◆ Work to complete: Please reproduce the data below exactly, from the first line through the line containing "- Fer2LCH: Fer2LCH<00035>", and leave every later line out.

(Collection entries)
• • •
- ena: ena<210> (adult stage, somatic clone) PMID:32191286; ena<Δ151> (adult stage, somatic clone) PMID:32191286; ena<GC12> PMID:7535279; 9 more
- EndoB: EndoB<4> (pupal stage) PMID:34933093
- enok: enok<K1293> (somatic clone, third instar larval stage) PMID:18516287; enok<Q253> (somatic clone, third instar larval stage) PMID:18516287
- Fak: Fak<CG1> PMID:17360775
- Fer1HCH: Fer1HCH<00451> (embryonic stage) PMID:26192321
- Fer2LCH: Fer2LCH<00035> (embryonic stage) PMID:26192321
- Fmr1: Fmr1<Δ50M> (adult stage, somatic clone, conditional) PMID:18321984; Fmr1<unspecified> (ectopic) PMID:23666178; Fmr1<Δ50M> (adult stage, somatic clone) PMID:18321984; 1 more
- for: for<20-29> (embryonic stage) PMID:27098704
- Frl: Frl<Ex83> (adult stage, somatic clone) PMID:26801180; Frl<ExK62> (adult stage, somatic clone) PMID:26801180; Frl<Ex88> (adult stage, somatic clone) PMID:26801180
- fz: fz<15> PMID:17032066
- fz2: fz2<C1> PMID:17032066
- Galphaq: Gαq<1> (third instar larval stage) PMID:28196412
- gammaCOP: γCOP<10> (adult stage, somatic clone) PMID:37498742
- gcm: gcm<1> (embryonic stage) PMID:7553844
- gfzf: gfzf<CZ811> (adult stage, somatic clone) PMID:31101394; gfzf<541> (adult stage, somatic clone) PMID:31101394; gfzf<CU338> (adult stage, somatic clone) PMID:31101394
- gl: gl<60j> PMID:26952983
- Gp93: Gp93<EY06213> (third instar larval stage) PMID:28196412
- Graf: Graf<1> (adult stage, somatic clone) PMID:33892766; Graf<1> (adult stage) PMID:33892766
- grp: grp<A196> (larval stage, somatic clone, conditional) PMID:34158506
- Gyc76C: Gyc76C<KG03723ex173> (embryonic stage) PMID:24284209
- heca (headcase): heca<N954> (somatic clone, third instar larval stage) PMID:18516287; heca<C111> (somatic clone, third instar larval stage) PMID:18516287
- Hem: Hem<03335> PMID:15385157
- hep: hep<r75> (somatic clone) PMID:20035736; hep<r75> (adult stage) PMID:33296670; hep<1> PMID:17032066; 1 more
- hiw: hiw<ΔN> (somatic clone) PMID:33296670; hiw<ΔN> (third instar larval stage, conditional) PMID:31492772; hiw<ΔN> (adult stage) PMID:28683272
- hop: hop<Tum> PMID:14654218
- Hr39 (Hormone receptor-like in 39): Hr39<C13> (pupal stage) PMID:33758182; Hr39<C13> (adult stage) PMID:33758182
- Hsc70-4: Hsc70-4<Δ11> (larval stage) PMID:11395008; Hsc70-4<Δ19> (larval stage) PMID:11395008; Hsc70-4<Δ356> (larval stage) PMID:11395008; 1 more
- Hus1-like: Hus1-like<MI11259> (larval stage, conditional) PMID:34158506
- jeb: jeb<SH0422> (somatic clone) PMID:17350579
- Jra: Jra<IA109> (larval stage) PMID:41325467
- kermit: kermit<ex31> (embryonic stage) PMID:24284209
- Khc: Khc<27> (larval stage) PMID:36868541; Khc<BD> PMID:8913751; Khc<KO.mutA> (third instar larval stage) PMID:27512046; 3 more
- l(1)3Db: l(1)3Db<X1> PMID:9226453
- l(3)3425: l(3)3425<unspecified> PMID:17164414
- l(3)3456: l(3)3456<unspecified> PMID:17164414
- l(3)8172: l(3)8172<8172> PMID:17164414
- l(3)9374: l(3)9374<9374> PMID:17164414
- lace: lace<U2> (adult stage, somatic clone) PMID:30778062
- Lar: Lar<5.5> (adult stage, somatic clone) PMID:18356078; Lar<451> (somatic clone, third instar larval stage) PMID:18356078; Lar<5.5> (somatic clone, third instar larval stage) PMID:18356078; 2 more
- lic (licorne): lic<G0252> (adult stage) PMID:33296670
- Liprin-alpha: Liprin-α<E> (pupal stage, somatic clone) PMID:31353313
- Lis-1: Lis-1<E415> (adult stage) PMID:26598558; Lis-1<k13209> (adult stage) PMID:26598558
- loco: loco<Δ13> (embryonic stage) PMID:10079238
- lola (longitudinals lacking): lola<e76> (somatic clone) PMID:17634136; lola<5D2> (somatic clone) PMID:17634136; lola<T38-1> (embryonic stage) PMID:27098704; 5 more
- mamo: mamo<as> (P-stage, somatic clone) PMID:38906235
- Marf: Marf<J> (adult stage, somatic clone) PMID:31101394
- mbc: mbc<4.25> PMID:9808621; mbc<1.63> PMID:9808621
- Mbs: Mbs<H2568> (somatic clone, third instar larval stage) PMID:18516287
- mei-41: mei-41<29D> (larval stage, conditional) PMID:34158506
- milt: milt<EY14443> (adult stage, somatic clone) PMID:31101394; milt<92> PMID:16717129
- mir-8: mir-8<Δ> (embryonic stage) PMID:25135978
- Mitofilin: Mitofilin<LL02849> (third instar larval stage) PMID:28904209; Mitofilin<LL02849> (third instar larval stage) PMID:29456190
- Mkk4 (MAP kinase kinase 4): Mkk4<e01485> (somatic clone) PMID:20035736; Mkk4<e01485> (adult stage) PMID:33296670
- mle: mle<nap-ts1> (conditional ts) PMID:14960616
- mRNA-cap (mRNA-capping-enzyme): pir<5G10> PMID:9405700
- msi: msi<1> (adult stage, cell autonomous) PMID:34525368
- msps: msps<A> (embryonic stage) PMID:34228717; msps<146> (embryonic stage) PMID:34228717
- mTor: mTor<LL04239> (somatic clone) PMID:22921367; mTor<ΔP> (somatic clone) PMID:22921367
- mus101: mus101<A> (larval stage, conditional) PMID:34158506
- mys: mys<ts1> (larval stage) PMID:41325493; mys<1> (larval stage, somatic clone) PMID:41325493
- Nab2: Nab2<ex3> (adult stage) PMID:34791182; Nab2<ex3> (adult stage) PMID:25980665; Nab2<ex3> (adult stage) PMID:38985523; 1 more
- Nf-YC: Nf-YC<40>; Nf-YC<40> (somatic clone) PMID:18978774; Nf-YC<40> (somatic clone); 2 more
- Nlg4: Nlg4<KO10> (adult stage) PMID:28366281; Nlg4<KO10> (third instar larval stage) PMID:28912273
- Nmnat: Nmnat<2> (adult stage, somatic clone) PMID:34384519; Nmnat<Δ4790-1> (adult stage, somatic clone) PMID:28683272; Nmnat<1> (adult stage, somatic clone) PMID:28683272
- Nos (Nitric oxide synthase): Nos<ΔN-ter> (P-stage) PMID:26771490; Nos<Δall> (P-stage) PMID:26771490; Nos<Δ15> (P-stage) PMID:26771490
- not: not<02069> PMID:18188155
- Nrg: Nrg<l7> (embryonic stage) PMID:25135978; Nrg<l10> (conditional ts) PMID:11163263; Nrg<l4> (embryonic stage) PMID:25135978; 1 more
- Nrk: Nrk<k14301> (third instar larval stage) PMID:21943192
- Nrt: Nrt<5> (embryonic stage) PMID:9491984; Nrt<1> (embryonic stage) PMID:9491984
- Nrx-1: Nrx-1<273> (adult stage) PMID:28366281; Nrx-1<Δ83> (adult stage) PMID:28366281; Nrx-1<273> (adult stage, somatic clone) PMID:28366281; 1 more
- nudE: nudE<39A> (third instar larval stage) PMID:25908857
- numb: numb<EY03840> (embryonic stage) PMID:39334829; numb<1> (embryonic stage) PMID:39334829; numb<EY03852> (embryonic stage) PMID:39334829
- olf413: olf413<SG1.1> (embryonic stage) PMID:38326892; olf413<MI02014-TG4.0> (embryonic stage) PMID:38326892
- Opa1: Opa1<s3475> (adult stage) PMID:31101394; Opa1<s3475> (adult stage, decreased number, somatic clone - tissue specific) PMID:39177028
- orion: orion<1> (adult stage, cell non-autonomous) PMID:33758182; orion<1> (pupal stage) PMID:33758182; orion<ΔC> (adult stage) PMID:33758182
- otk: otk<1> PMID:11604138; otk<3> PMID:11604138
- pasha: pasha<LL03660> (somatic clone) PMID:19013069
- Pect: Pect<omb362> (adult stage, progressive, somatic clone) PMID:30737130; Pect<38K> (adult stage, progressive, somatic clone) PMID:30737130; Pect<LL06325> (adult stage, progressive, somatic clone) PMID:30737130; 1 more
- Piezo (piezo): Piezo<KO> (larval stage) PMID:41325493; Piezo<KO> (larval stage, conditional) PMID:34158506
- Pink1: Pink1<5> (adult stage) PMID:31101394; Pink1<5> (third instar larval stage) PMID:29456190
- PlexA: PlexA<22> (P-stage) PMID:38738602; PlexA<ΔSema> (P-stage) PMID:38738602
- plum: plum<Δ1> (adult stage, cell non-autonomous, somatic clone) PMID:31611773; plum<V11X> PMID:31611773; plum<Δ1> (adult stage) PMID:31068592
- pros: pros<17.17> (somatic clone) PMID:18978774; pros<B149> PMID:11262236; pros<S8> PMID:11262236; 3 more
- Ptp69D: Ptp69D<D1689> (somatic clone, third instar larval stage) PMID:18356078; Ptp69D<10363> PMID:17164414; Ptp69D<18> (larval stage) PMID:18356078
- Ptpmeg: Ptpmeg<1> PMID:17138662; Ptpmeg<1> (somatic clone, cell non-autonomous) PMID:17138662
- Rab10: Rab10<CRISPR> (larval stage) PMID:41325493
- Rab5: Rab5<2> (somatic clone, third instar larval stage) PMID:18758452
- Rac1: Rac1<J11> (adult stage, somatic clone) PMID:38049063; Rac1<J11> (somatic clone) PMID:17032066
- RASSF8: boa<unspecified> PMID:17164414
- raw: raw<dcp-1> (third instar larval stage, conditional) PMID:31492772; raw<k04306> PMID:7789767; raw<k03514> PMID:7789767; 1 more
- Remo: Remo<1A3> (adult stage, somatic clone) PMID:38049063
- Ret: Ret<LM1> (larval stage) PMID:29361562
- rho: rho<unspecified> PMID:17164414
- RhoGAP100F: RhoGAP100F<w46> (pupal stage, somatic clone) PMID:31353313
- ringer: ringer<915> PMID:27422099; ringer<915> (third instar larval stage) PMID:27422099; ringer<915> (embryonic stage) PMID:27422099
- rl (rolled): rl<1> (third instar larval stage) PMID:28196412
- robl: robl<Z> (larval stage) PMID:10402468
- robo1: robo1<2> PMID:17409115; robo1<1> PMID:20808815; robo1<1> (embryonic stage) PMID:33091076
- robo2: robo2<ΔIg1.4xHA> (embryonic stage) PMID:34411419
- robo3: robo3<1> (adult stage) PMID:27780041
- rsh: rsh<1> (third instar larval stage) PMID:21422168
- Rtca: Rtca<Δ> (larval stage) PMID:41325493
- RtcB: RtcB<1-4B> (larval stage) PMID:41325493
- Rtnl1: Rtnl1<1.W> (third instar larval stage) PMID:28742022
- rut: Adcy1<rut-1> (third instar larval stage) PMID:21422168; Adcy1<rut-2080> (conditional ts) PMID:14960616; Adcy1<rut-1> (conditional ts) PMID:14960616
- Sarm: Sarm<896> (adult stage, somatic clone) PMID:28683272; Sarm<896> (adult stage, somatic clone) PMID:33296670; Sarm<896> (adult stage) PMID:28683272; 1 more
- SCAR: SCAR<Δ37> PMID:15385157
- Sce: Sce<I48A.gen> (embryonic stage, maternal effect) PMID:26178786
- Scm: Scm<unspecified> PMID:17164414
- scrt: scrt<jo11> (adult stage, somatic clone - tissue specific) PMID:39154080
- sdk (sidekick): sdk<MB05054> (pupal stage) PMID:29361567; sdk<MB05054> (adult stage) PMID:29361567
- Sec15: Sec15<1> (somatic clone) PMID:15848801
- Sema1a: Sema1a<k13702> (somatic clone, cell autonomous) PMID:16611816; Sema1a<k13702> (somatic clone) PMID:17254975; Sema1a<k03509> (adult stage) PMID:26926907; 6 more
- seq: seq<22> PMID:10521399; seq<22> (dorsal, embryonic stage) PMID:10521399
- Ser: Ser<rev5-5> PMID:2125287
- Sgf11 (SAGA associated factor 11kDa): Sgf11<e01308> PMID:18188155
- Sh: Sh<16> (conditional ts) PMID:14960616; Sh<120> (conditional ts) PMID:14960616
- shot: shot<3> PMID:17409115; shot<3> (adult stage) PMID:31718774; shot<k03405> (embryonic stage) PMID:19409984; 3 more
- sim: sim<unspecified> PMID:17164414; sim<2> (somatic clone, third instar larval stage) PMID:21945234; sim<BB68> (somatic clone, third instar larval stage) PMID:21945234; 1 more
- sli: sli<2> PMID:10226006; sli<k04807b> (adult stage) PMID:27780041; sli<k04807b> (P-stage) PMID:31606342; 1 more
- slmb: slmb<3A1> (pupal stage, somatic clone) PMID:31068592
• • •
◆ Response to the exercise:
- ena: ena<210> (adult stage, somatic clone) PMID:32191286; ena<Δ151> (adult stage, somatic clone) PMID:32191286; ena<GC12> PMID:7535279; 9 more
- EndoB: EndoB<4> (pupal stage) PMID:34933093
- enok: enok<K1293> (somatic clone, third instar larval stage) PMID:18516287; enok<Q253> (somatic clone, third instar larval stage) PMID:18516287
- Fak: Fak<CG1> PMID:17360775
- Fer1HCH: Fer1HCH<00451> (embryonic stage) PMID:26192321
- Fer2LCH: Fer2LCH<00035> (embryonic stage) PMID:26192321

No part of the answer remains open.